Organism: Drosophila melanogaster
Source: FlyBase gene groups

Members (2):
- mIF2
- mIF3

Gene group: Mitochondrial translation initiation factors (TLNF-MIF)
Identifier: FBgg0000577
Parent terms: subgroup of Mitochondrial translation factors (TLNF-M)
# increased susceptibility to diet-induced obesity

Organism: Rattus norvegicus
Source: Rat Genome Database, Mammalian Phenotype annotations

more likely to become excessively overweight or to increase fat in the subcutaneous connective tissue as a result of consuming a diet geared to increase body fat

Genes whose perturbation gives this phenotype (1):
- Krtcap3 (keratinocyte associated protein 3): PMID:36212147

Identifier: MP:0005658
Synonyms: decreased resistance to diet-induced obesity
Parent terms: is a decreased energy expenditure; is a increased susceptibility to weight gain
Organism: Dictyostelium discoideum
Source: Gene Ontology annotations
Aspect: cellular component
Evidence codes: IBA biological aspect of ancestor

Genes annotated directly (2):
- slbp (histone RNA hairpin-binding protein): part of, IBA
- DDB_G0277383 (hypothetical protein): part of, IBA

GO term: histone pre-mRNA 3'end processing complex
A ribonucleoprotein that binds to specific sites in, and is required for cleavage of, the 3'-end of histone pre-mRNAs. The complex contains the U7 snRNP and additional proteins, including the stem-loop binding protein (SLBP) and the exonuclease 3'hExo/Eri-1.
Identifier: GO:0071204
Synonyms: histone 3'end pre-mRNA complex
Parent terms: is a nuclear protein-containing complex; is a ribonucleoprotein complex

__________

* _Task to complete_:
For this exercise, output the entries above exactly as written.

* _Solution_:
Organism: Drosophila melanogaster
Source: FlyBase gene groups

Members (2):
- mIF2
- mIF3

Gene group: Mitochondrial translation initiation factors (TLNF-MIF)
Identifier: FBgg0000577
Parent terms: subgroup of Mitochondrial translation factors (TLNF-M)
# increased susceptibility to diet-induced obesity

Organism: Rattus norvegicus
Source: Rat Genome Database, Mammalian Phenotype annotations

more likely to become excessively overweight or to increase fat in the subcutaneous connective tissue as a result of consuming a diet geared to increase body fat

Genes whose perturbation gives this phenotype (1):
- Krtcap3 (keratinocyte associated protein 3): PMID:36212147

Identifier: MP:0005658
Synonyms: decreased resistance to diet-induced obesity
Parent terms: is a decreased energy expenditure; is a increased susceptibility to weight gain
Organism: Dictyostelium discoideum
Source: Gene Ontology annotations
Aspect: cellular component
Evidence codes: IBA biological aspect of ancestor

Genes annotated directly (2):
- slbp (histone RNA hairpin-binding protein): part of, IBA
- DDB_G0277383 (hypothetical protein): part of, IBA

GO term: histone pre-mRNA 3'end processing complex
A ribonucleoprotein that binds to specific sites in, and is required for cleavage of, the 3'-end of histone pre-mRNAs. The complex contains the U7 snRNP and additional proteins, including the stem-loop binding protein (SLBP) and the exonuclease 3'hExo/Eri-1.
Identifier: GO:0071204
Synonyms: histone 3'end pre-mRNA complex
Parent terms: is a nuclear protein-containing complex; is a ribonucleoprotein complex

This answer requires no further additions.